How to Run Word Count program in Eclipse with screenshot

With reference to my earlier post related to Hadoop Developer Self Learning Outline.
I am going to write short and simple tutorial on Map Reduce example
In this, Hadoop Quiz  is going to cover Word Count Example
Pre requisite To run this example

1) Java installed and configured
2) Eclipse
(I assume, Java, Hadoop is installed and configured on your system)

Lets start with eclipse.

Step 1: Create a Java Project in Eclipse.

 WcDemo is project name
MapReduce Demo


Step 2: Create class WordCount. (Class name)

MapReduce Demo


Paste this code
//Packages    
import java.io.IOException;
import java.util.*;
        
import org.apache.hadoop.fs.Path;
import org.apache.hadoop.conf.*;
import org.apache.hadoop.io.*;
import org.apache.hadoop.mapreduce.*;
import org.apache.hadoop.mapreduce.lib.input.FileInputFormat;
import org.apache.hadoop.mapreduce.lib.input.TextInputFormat;
import org.apache.hadoop.mapreduce.lib.output.FileOutputFormat;
import org.apache.hadoop.mapreduce.lib.output.TextOutputFormat;
        
public class WordCount {
//Mapper Class        
 public static class Map extends Mapper<LongWritable, Text, Text, IntWritable> {
    private final static IntWritable one = new IntWritable(1);
    private Text word = new Text();
        
    public void map(LongWritable key, Text value, Context context) throws IOException, InterruptedException {
        String line = value.toString();
        StringTokenizer tokenizer = new StringTokenizer(line);
        while (tokenizer.hasMoreTokens()) {
            word.set(tokenizer.nextToken());
            context.write(word, one);
        }
    }
 } 
//Reducer Class          
 public static class Reduce extends Reducer<Text, IntWritable, Text, IntWritable> {

    public void reduce(Text key, Iterable<IntWritable> values, Context context) 

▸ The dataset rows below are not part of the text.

reaction | equation | compartment | EC | gene rule | PMID
BTS3r: Biotin synthase | Dethiobiotin + 2 Sulfur ⇌ Biotin + Hydrogen sulfide | cytosol | 2.8.1.6 | - | -
DMPPS: 1-hydroxy-2-methyl-2-(E)-butenyl 4-diphosphate reductase (dmpp) | H+ + 1-hydroxy-2-methyl-2-(E)-butenyl 4-diphosphate + NADH → Dimethylallyl diphosphate + H2O + NAD+ | cytosol | 1.17.1.2 | WP_057750544.1 | -
DMATT: Dimethylallyltranstransferase | Dimethylallyl diphosphate + Isopentenyl diphosphate → Geranyl diphosphate + Diphosphate | cytosol | 2.5.1.1 | WP_057751210.1 | -
GRTT: Geranyltranstransferase | Geranyl diphosphate + Isopentenyl diphosphate → Farnesyl diphosphate + Diphosphate | cytosol | 2.5.1.10 | WP_057751210.1 | -
OCTDPS: Octaprenyl pyrophosphate synthase | Farnesyl diphosphate + 5 Isopentenyl diphosphate → All-trans-Octaprenyl diphosphate + 5 Diphosphate | cytosol | 2.5.1.90 | - | -
DHNAOT: 1,4-dihydroxy-2-naphthoate octaprenyltransferase | 1,4-Dihydroxy-2-naphthoate + All-trans-Octaprenyl diphosphate → 2-Demethylmenaquinone 8 + CO2 + H+ + Diphosphate | cytosol | - | WP_057751072.1 | -
IPDDI: Isopentenyl-diphosphate D-isomerase | Isopentenyl diphosphate ⇌ Dimethylallyl diphosphate | cytosol | 5.3.3.2 | WP_083482698.1 | -
DXPS: 1-deoxy-D-xylulose 5-phosphate synthase | Glyceraldehyde 3-phosphate + H+ + Pyruvate → CO2 + 1-deoxy-D-xylulose 5-phosphate | cytosol | 2.2.1.7 | WP_057750748.1 | -
DXPRIi: 1-deoxy-D-xylulose reductoisomerase | 1-deoxy-D-xylulose 5-phosphate + H+ + NADPH → 2-C-methyl-D-erythritol 4-phosphate + NADP+ | cytosol | 1.1.1.267 | - | -
MEPCT: 2-C-methyl-D-erythritol 4-phosphate cytidylyltransferase | 2-C-methyl-D-erythritol 4-phosphate + CTP + H+ → 4-(cytidine 5'-diphospho)-2-C-methyl-D-erythritol + Diphosphate | cytosol | 2.7.7.60 | - | -
CDPMEK: 4-(cytidine 5'-diphospho)-2-C-methyl-D-erythritol kinase | 4-(cytidine 5'-diphospho)-2-C-methyl-D-erythritol + ATP → 2-phospho-4-(cytidine 5'-diphospho)-2-C-methyl-D-erythritol + ADP + H+ | cytosol | 2.7.1.148 | WP_057747698.1 | -
MECDPS: 2-C-methyl-D-erythritol 2,4-cyclodiphosphate synthase | 2-phospho-4-(cytidine 5'-diphospho)-2-C-methyl-D-erythritol → 2-C-methyl-D-erythritol 2,4-cyclodiphosphate + CMP | cytosol | 4.6.1.12 | - | -
FADRx: FAD reductase | FAD + H+ + NADH → FADH2 + NAD+ | cytosol | 1.5.1.45 | WP_057752514.1 | -
GLUCYS: Gamma-glutamylcysteine synthetase | ATP + L-Cysteine + L-Glutamate → ADP + Gamma-L-Glutamyl-L-cysteine + H+ + Phosphate | cytosol | 6.3.2.2 | WP_057749990.1 or WP_057752543.1 | -
GTHS: Glutathione synthetase | ATP + Gamma-L-Glutamyl-L-cysteine + Glycine → ADP + Reduced glutathione + H+ + Phosphate | cytosol | 6.3.2.3 | - | -
GTHOr: Glutathione oxidoreductase | Oxidized glutathione + H+ + NADPH ⇌ 2 Reduced glutathione + NADP+ | cytosol | 1.8.1.7 | WP_057748225.1 or WP_057749111.1 | -
GTHRDHpp: Glutathione hydralase (periplasmic) | Reduced glutathione + H2O → Cys-Gly + L-Glutamate | periplasm | 3.4.19, 3.4.19.13 | - | -
GTPCI: GTP cyclohydrolase I | GTP + H2O → 2-Amino-4-hydroxy-6-(erythro-1,2,3-trihydroxypropyl)dihydropteridine triphosphate + Formate + H+ | cytosol | 3.5.4.16 | WP_057751875.1 | -
DNTPPA: Dihydroneopterin triphosphate pyrophosphatase | 2-Amino-4-hydroxy-6-(erythro-1,2,3-trihydroxypropyl)dihydropteridine triphosphate + H2O → Dihydroneopterin monophosphate + H+ + Diphosphate | cytosol | 3.6.1.67 | WP_057750538.1 or WP_057752540.1 | -
DNMPPA: Dihydroneopterin monophosphate dephosphorylase | Dihydroneopterin monophosphate + H2O → Dihydroneopterin + Phosphate | cytosol | 3.6.1.- | WP_057750538.1 or WP_057752540.1 | -
DHNPA2r: Dihydroneopterin aldolase reversible | Dihydroneopterin ⇌ 6-hydroxymethyl dihydropterin + Glycolaldehyde | cytosol | 4.1.2.25 | - | -
HPPK2: 6-hydroxymethyl-dihydropterin pyrophosphokinase | 6-hydroxymethyl dihydropterin + ATP → 6-hydroxymethyl-dihydropterin pyrophosphate + AMP + H+ | cytosol | 2.7.6.3 | WP_057752063.1 | -
DHPS2: Dihydropteroate synthase | 4-Aminobenzoate + 6-hydroxymethyl-dihydropterin pyrophosphate → Dihydropteroate + Diphosphate | cytosol | 2.5.1.15 | WP_057751866.1 | -
DHFS: Dihydrofolate synthase | ATP + Dihydropteroate + L-Glutamate → ADP + 7,8-Dihydrofolate + H+ + Phosphate | cytosol | 6.3.2.17 | WP_057748003.1 or WP_057751866.1 or WP_057751872.1 | -
DHFR: Dihydrofolate reductase | 7,8-Dihydrofolate + H+ + NADPH ⇌ NADP+ + 5,6,7,8-Tetrahydrofolate | cytosol | 1.5.1.3 | WP_057750571.1 | -
GTPDPK: GTP diphosphokinase | ATP + GTP → AMP + Guanosine 3'-diphosphate 5'-triphosphate + H+ | cytosol | 2.7.6.5 | WP_057750438.1 or WP_057752592.1 | -
GDPTPDP: Guanosine 3'-diphosphate 5'-triphosphate 3'-diphosphatase | Guanosine 3'-diphosphate 5'-triphosphate + H2O → GTP + Diphosphate | cytosol | 3.1.7.2 | - | -
HETZK: Hydroxyethylthiazole kinase | 4-Methyl-5-(2-hydroxyethyl)-thiazole + ATP → 4-Methyl-5-(2-phosphoethyl)-thiazole + ADP + H+ | cytosol | 2.7.1.50 | WP_057752514.1 | -
TMPPP: Thiamine-phosphate diphosphorylase | 2-Methyl-4-amino-5-hydroxymethylpyrimidine diphosphate + 4-Methyl-5-(2-phosphoethyl)-thiazole + H+ → Diphosphate + Thiamin monophosphate | cytosol | 2.5.1.3 | WP_057752508.1 | -
TMPK: Thiamine-phosphate kinase | ATP + Thiamin monophosphate → ADP + Thiamine diphosphate | cytosol | 2.7.4.16 | - | -
TDP: Thiamin pyrophosphatase | H2O + Thiamine diphosphate → H+ + Phosphate + Thiamin monophosphate | cytosol | 3.6.1.15 | WP_057748959.1 | -
HMPK1: Hydroxymethylpyrimidine kinase (ATP) | 4-Amino-5-hydroxymethyl-2-methylpyrimidine + ATP → 4-Amino-2-methyl-5-phosphomethylpyrimidine + ADP + H+ | cytosol | 2.7.1.49 | WP_057751854.1 or WP_057752511.1 | -
PMPK: Phosphomethylpyrimidine kinase | 4-Amino-2-methyl-5-phosphomethylpyrimidine + ATP → 2-Methyl-4-amino-5-hydroxymethylpyrimidine diphosphate + ADP | cytosol | 2.7.4.7 | WP_057751854.1 or WP_057752511.1 | -
2MAHMP: 2-Methyl-4-amino-5-hydroxymethylpyrimidine diphosphatase | 2-Methyl-4-amino-5-hydroxymethylpyrimidine diphosphate + H2O → 4-Amino-2-methyl-5-phosphomethylpyrimidine + H+ + Phosphate | cytosol | - | WP_057748657.1 or WP_057748959.1 | -
IPDPS: 1-hydroxy-2-methyl-2-(E)-butenyl 4-diphosphate reductase (ipdp) | H+ + 1-hydroxy-2-methyl-2-(E)-butenyl 4-diphosphate + NADH → H2O + Isopentenyl diphosphate + NAD+ | cytosol | 1.17.1.2 | WP_057750544.1 | -
LIPOCT: Lipoyl(octanoyl) transferase | H+ + Octanoyl-ACP (n-C8:0ACP) → Acyl carrier protein + Octanoate (protein bound) | cytosol | - | - | -
LIPOS: Lipoate synthase | [4Fe-4S] iron-sulfur cluster + 2 S-Adenosyl-L-methionine + H+ + NAD+ + Octanoate (protein bound) → [2Fe-2S] iron-sulfur cluster + 2 5'-Deoxyadenosine + 2 Fe2+ + Lipoate (protein bound) + 2 L-Methionine + NADH | cytosol | - | - | -
BTS5: Biotin synthase | [2Fe-2S] iron-sulfur cluster + S-Adenosyl-L-methionine + Dethiobiotin → [2Fe-1S] desulfurated iron-sulfur cluster + Biotin + 5'-Deoxyadenosine + H+ + L-Methionine | cytosol | - | - | -
I2FE2SR: ISC [2Fe-2S] regeneration | [2Fe-1S] desulfurated iron-sulfur cluster + IscS with bound sulfur + IscU scaffold protein → 4 H+ + IscS sulfur acceptor protein + IscU with bound [2Fe-2S] cluster | cytosol | - | WP_057748028.1 and WP_057750712.1 | -
ICYSDS: ISC Cysteine desulfuration | L-Cysteine + IscS sulfur acceptor protein → L-Alanine + IscS with bound sulfur | cytosol | - | WP_057748028.1 or WP_057752668.1 | -
I2FE2SS2: ISC [2Fe-2S] Synthesis II | FADH2 + 2 Fe2+ + 2 IscS with bound sulfur + IscU with bound [2Fe-2S] cluster → FAD + 6 H+ + 2 IscS sulfur acceptor protein + IscU with two bound [2Fe-2S] clusters | cytosol | - | - | -
I4FE4SR: ISC [4Fe-4S] Reduction | FADH2 + 2 H+ + IscU with two bound [2Fe-2S] clusters → FAD + IscU with bound [4Fe-4S] cluster | cytosol | - | WP_057750712.1 | -
I4FE4ST: ISC [4Fe-4S] Transfer | 4 H+ + IscU with bound [4Fe-4S] cluster → [4Fe-4S] iron-sulfur cluster + IscU scaffold protein | cytosol | - | - | -
5DOAN: 5'-deoxyadenosine nuclosidase | 5'-Deoxyadenosine + H2O → 5'-deoxyribose + Adenine | cytosol | - | WP_057752665.1 | -
MOHMT: 3-methyl-2-oxobutanoate hydroxymethyltransferase | 3-Methyl-2-oxobutanoate + H2O + 5,10-Methylenetetrahydrofolate → 2-Dehydropantoate + 5,6,7,8-Tetrahydrofolate | cytosol | 2.1.2.11 | - | -
DPR: 2-dehydropantoate 2-reductase | 2-Dehydropantoate + H+ + NADPH → NADP+ + (R)-Pantoate | cytosol | 1.1.1.169 | WP_057749833.1 | -
PANTS: Pantothenate synthase | Beta-Alanine + ATP + (R)-Pantoate → AMP + H+ + (R)-Pantothenate + Diphosphate | cytosol | 6.3.2.1 | - | -
PNTK: Pantothenate kinase | ATP + (R)-Pantothenate → D-4'-Phosphopantothenate + ADP + H+ | cytosol | 2.7.1.33 | WP_057749006.1 | -
PPNCL2: Phosphopantothenate-cysteine ligase | D-4'-Phosphopantothenate + CTP + L-Cysteine → N-((R)-4-Phosphopantothenoyl)-L-cysteine + CMP + H+ + Diphosphate | cytosol | 6.3.2.5 | WP_057751192.1 | -
PPCDC: Phosphopantothenoylcysteine decarboxylase | N-((R)-4-Phosphopantothenoyl)-L-cysteine + H+ → CO2 + Pantetheine 4'-phosphate | cytosol | 4.1.1.36 | WP_057751192.1 | -
PTPATi: Pantetheine-phosphate adenylyltransferase | ATP + H+ + Pantetheine 4'-phosphate → Dephospho-CoA + Diphosphate | cytosol | 2.7.7.3 | WP_057750254.1 | -
DPCOAK: Dephospho-CoA kinase | ATP + Dephospho-CoA → ADP + CoA + H+ | cytosol | 2.7.1.24 | WP_057751771.1 | -
NADDP: NAD diphosphatase | H2O + NAD+ → AMP + 2 H+ + NMN | cytosol | 3.6.1.9 | WP_057749354.1 | -
NMNAT: Nicotinamide-nucleotide adenylyltransferase | ATP + H+ + NMN → NAD+ + Diphosphate | cytosol | 2.7.7.18 | WP_057751733.1 | -
NADK: NAD kinase | ATP + NAD+ → ADP + H+ + NADP+ | cytosol | 2.7.1.23 | WP_057752597.1 | -
NADPPPS: NADP phosphatase | H2O + NADP+ → NAD+ + Phosphate | cytosol | 3.1.3.- | - | -
NADS1: NAD synthase (nh3) | ATP + Deamino-NAD+ + Ammonium → AMP + H+ + NAD+ + Diphosphate | cytosol | 6.3.1.5 | WP_057748298.1 | -
NNAM: Nicotinamidase | H2O + Nicotinamide → Nicotinate + Ammonium | cytosol | 3.5.1.19 | WP_057752134.1 | -
NPHS: Naphthoate synthase | O-Succinylbenzoyl-CoA → CoA + 1,4-Dihydroxy-2-naphthoate | cytosol | 4.1.3.36 | - | -
OCTNLL: Octanoate non-lipoylated apo domain ligase | ATP + H+ + Octanoate (n-C8:0) → AMP + Octanoate (protein bound) + Diphosphate | cytosol | - | WP_057749453.1 | -
RBFK: Riboflavin kinase | ATP + Riboflavin → ADP + FMN + H+ | cytosol | 2.7.1.26 | WP_057750393.1 | -
FMNAT: FMN adenylyltransferase | ATP + FMN + H+ → FAD + Diphosphate | cytosol | 2.7.7.2 | WP_057750393.1 | -
FMNRx: FMN reductase | FMN + H+ + NADH → Reduced FMN + NAD+ | cytosol | 1.5.1.42 | WP_057750060.1 | -
FMNRx2: FMN reductase | FMN + H+ + NADPH → Reduced FMN + NADP+ | cytosol | 1.5.1.39 | WP_057750060.1 | -
PDXPP: Pyridoxine 5-phosphate phosphatase | H2O + Pyridoxine 5'-phosphate → Phosphate + Pyridoxine | cytosol | 3.1.3.74 | WP_057751005.1 | -
PYDXNK: Pyridoxine kinase | ATP + Pyridoxine → ADP + H+ + Pyridoxine 5'-phosphate | cytosol | 2.7.1.35 | - | -
PYDXK: Pyridoxal kinase | ATP + Pyridoxal → ADP + H+ + Pyridoxal 5'-phosphate | cytosol | 2.7.1.35 | - | -
PYDXPP: Pyridoxal 5-phosphate phosphatase | H2O + Pyridoxal 5'-phosphate → Phosphate + Pyridoxal | cytosol | 3.1.3.74 | WP_057748657.1 or WP_057751005.1 | -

      throws IOException, InterruptedException {
        int sum = 0;
        for (IntWritable val : values) {
            sum += val.get();
        }
        context.write(key, new IntWritable(sum));
    }
 }
 //Driver Class         
 public static void main(String[] args) throws Exception {
    Configuration conf = new Configuration();
        
        Job job = new Job(conf, "wordcount");
    
    job.setOutputKeyClass(Text.class);
    job.setOutputValueClass(IntWritable.class);
        
    job.setMapperClass(Map.class);
    job.setReducerClass(Reduce.class);
        
    job.setInputFormatClass(TextInputFormat.class);
    job.setOutputFormatClass(TextOutputFormat.class);
        
    FileInputFormat.addInputPath(job, new Path(args[0]));
    FileOutputFormat.setOutputPath(job, new Path(args[1]));
        
    job.waitForCompletion(true);
 }
}

MapReduce Demo code

So many errors hold on  now we need to resolve dependencies. we have to add all dependencies jar in the code


Step 3: Add Dependencies JARs

Right click on project properties and select Java build path

add all jars from $HADOOP_HOME/lib and $HADOOP_HOME (where hadoop core and tools jar lives) for me I have copied all Jar in one folder and added it here.

MapReduce


Step 4:  Set Input and Output

We need to set input file that will be used during Map phase and the final output will be generated in output directory by Reduct task. Edit Run Configuration and supply command line arguments. sample.txt reside in the project root. Your project explorer should contain following.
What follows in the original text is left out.